Я ошеломленно смотрю на нее. Наверное, я ослышалась. Мне казалось, мы с ней отлично ладили эти два месяца.
Она смеется, увидев мое лицо.
– Я хочу, чтобы ты тут жила, глупая. Тебе из того дома нужно смыться не меньше, чем мне. Мама сказала, что не возражает. У них с Джастином пошло на спад, и она считает, что это можно поправить, если они будут проводить как можно больше времени вдвоем. К тому же тебе через несколько месяцев будет восемнадцать, и ты сможешь жить где хочешь.
Я хватаю ее в охапку, не давая договорить, и она несколько секунд терпит, прежде чем высвободиться. Мы все еще не освоили искусство проявления сестринской нежности и делаем это немного неуклюже.
– Давай посмотри свою комнату. Она вон там.
Я хромаю в залитую солнцем комнату с огромным окном, выходящим на велодорожку за домом. Вдоль стен встроенные книжные полки, обнаженные балки потолка обрамляют восхитительный светильник с дюжиной лампочек разных форм и размеров.

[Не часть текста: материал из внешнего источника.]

Glycerophospholipid metabolism in Mus musculus
Subsystem of iMM_madrid (HelikarLab/COMO), a genome-scale metabolic model of Mus musculus. It holds 164 reactions and 115 genes.

1. Acetylcholinesterase, EC 3.1.1.7, 3.1.1.8
   Water + Acetylcholine => Proton + Acetate + Choline  (extracellular space)
   Genes: Ache

2. Choline O-acetyltransferase, EC 2.3.1.6
   Acetyl Coenzyme A + Choline <=> Acetylcholine + Coenzyme A  (nucleus)
   Genes: Chat

3. Diacylglycerol phosphate kinase (homo sapiens)
   Adenosine Triphosphate + Diglyceride => Proton + Adenosine Diphosphate + Phosphatidate  (nucleus)
   Genes: Dgkz or Dgki

4. Glycerol kinase, EC 2.7.1.30
   Adenosine Triphosphate + Glycerol => Proton + Adenosine Diphosphate + Glycerol 3-Phosphate  (mitochondrion)
   Genes: Gk or Gk2

5. Glycerol 3 phosphate dehydrogenase  NAD   mitochondrial, EC 1.1.1.8, 1.1.1.94
   Nicotinamide Adenine Dinucleotide + Glycerol 3-Phosphate => Proton + Nicotinamide Adenine Dinucleotide - Reduced + Dihydroxyacetone Phosphate  (mitochondrion)

6. CDP-Diacylglycerol-Glycerol-3-Phosphate 3-Phosphatidyltransferase
   Cytidine-5'-Diphosphate-Diacylglycerol + Glycerol 3-Phosphate => Proton + Cytidine 5'-Monophosphate + Phosphatidyl Glycerol Phosphate  (mitochondrion)
   Genes: Pgs1

7. Transport of Phosphatidyl Glycerol Phosphate, Mitochondrial
   Water + Phosphatidyl Glycerol Phosphate => Orthophosphate + Phosphatidylglycerol  (mitochondrion)

8. CDP-Diacylglycerol:Phosphatidylglycerol 3-Phosphatidyltransferase
   Cytidine-5'-Diphosphate-Diacylglycerol + Phosphatidylglycerol => Proton + Cytidine 5'-Monophosphate + Cardiolipin  (mitochondrion)
   Genes: Crls1

9. Platelet-activating factor acetylhydrolase
   Water + 1-Alkyl 2-Acteylglycerol 3-Phosphocholine => Proton + Acetate + 1-Alkyl 2-Lysoglycerol 3-Phosphocholine  (extracellular space)
   Genes: Pla2g7

10. Choline phosphatase
   Water + Phosphatidylcholine => Proton + Choline + Phosphatidate  (Golgi apparatus)
   Genes: Pld1

11. Phosphatidylethanolamine N-methyltransferase
   3 S-Adenosyl-L-Methionine + Phosphatidylethanolamine => 3 S-Adenosyl-L-Homocysteine + 3 Proton + Phosphatidylcholine  (endoplasmic reticulum)
   Genes: Pemt

12. Choline phosphatase
   Water + Phosphatidylcholine => Proton + Choline + Phosphatidate  (endoplasmic reticulum)
   Genes: Pld1

13. Phosphatidylserine decarboxylase
   Proton + Phosphatidylserine => Carbon Dioxide + Phosphatidylethanolamine  (mitochondrion)
   Genes: Pisd

14. Phosphatidylethanolamine N-methyltransferase
   3 S-Adenosyl-L-Methionine + Phosphatidylethanolamine => 3 Proton + 3 S-Adenosyl-L-Homocysteine + Phosphatidylcholine  (mitochondrion)
   Genes: Pemt

15. Choline phosphatase
   Water + Phosphatidylcholine => Proton + Phosphatidate + Choline  (mitochondrion)
   Genes: Pld1

16. Phosphatidate cytidylyltransferase
   Proton + Cytidine-5'-Triphosphate + Phosphatidate => Diphosphate + Cytidine-5'-Diphosphate-Diacylglycerol  (mitochondrion)
   Genes: Cds1 or Cds2

17. Diacylglycerol Cholinephosphotransferase
   1,2-Diacyl-Sn-Glycerol (Didodecanoyl, N-C12:0) + Cytidine-5'-Diphosphate-Ethanolamine => Proton + Cytidine 5'-Monophosphate + Phosphatidylethanolamine  (extracellular space)

18. Lipase, Extracellular, Formation of 1-Linoleoylglycerol
   Water + Diglyceride => Proton + R Total + 1-Linoleoylglycerol  (extracellular space)
   Genes: Lpl or Cel

19. Lipase, Extracellular, Formation of 1-Oleoylglycerol
   Water + Diglyceride => Proton + R Total + 1-Oleoylglycerol  (extracellular space)
   Genes: Lpl or Cel

20. Lipase, Extracellular, Formation of 1-Palmitoylglycerol
   Water + Diglyceride => Proton + R Total + 1-Palmitoylglycerol  (extracellular space)
   Genes: Lpl or Cel

21. Lipase, Extracellular, Formation of 1-Stearoylglycerol
   Water + Diglyceride => Proton + R Total + 1-Stearoylglycerol  (extracellular space)
   Genes: Lpl or Cel

22. Lipase, Extracellular, Formation of 1-Linoleoylglycerol
   Water + Diglyceride => Proton + R Total + 1-Arachidonoyl Glycerol  (extracellular space)
   Genes: Lpl or Cel

23. Formation of O-Arachidonoyl Ethanolamine
   Water + 1-Arachidonoyl-Sn-Glycero-3-Phosphoethanolamine => Proton + O-Arachidonoyl Ethanolamine + Phosphatidate  (extracellular space)
   Genes: Pld1 or Pld2

24. Formation of C12:0-Ethanolamide
   Water + 1-Didecanoylglycerophosphoethanolamine (C12:0 Pe) => Phosphatidate + C12:0-Ethanolamide, Didecanoyl Ethanolamide  (extracellular space)
   Genes: Pld1 or Pld2

25. Formation of Dihomo-Gamma-Linolenoyl Ethanolamide
   Water + 1-Dihomo-Linolenoylglycerophosphoethanolamine (20:3, Delta 8, 11, 14) => Phosphatidate + Dihomo-Gamma-Linolenoyl Ethanolamide  (extracellular space)
   Genes: Pld1 or Pld2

Мне нравится.
Эштон прислоняется к двери, улыбаясь мне.
– Начинаем обе с чистого листа, да?
Наконец у меня появляется ощущение, что это может быть правдой.
Воскресенье, 18 ноября, 10.45
На следующий день после освобождения Нейта я дала свое первое и последнее интервью СМИ. Я не собиралась это делать, но сам Мигель Пауэрс подкараулил меня возле дома, и, когда я впервые почувствовала полную силу его обаяния, изменившего ход нашего дела, устоять против него было невозможно.
– Бронвин Рохас! Наверняка это вы. – Он был в безукоризненном темно-синем костюме, в галстуке с замысловатым узором, золотые запонки сверкали на вытянутой руке, а на лице светилась теплая улыбка.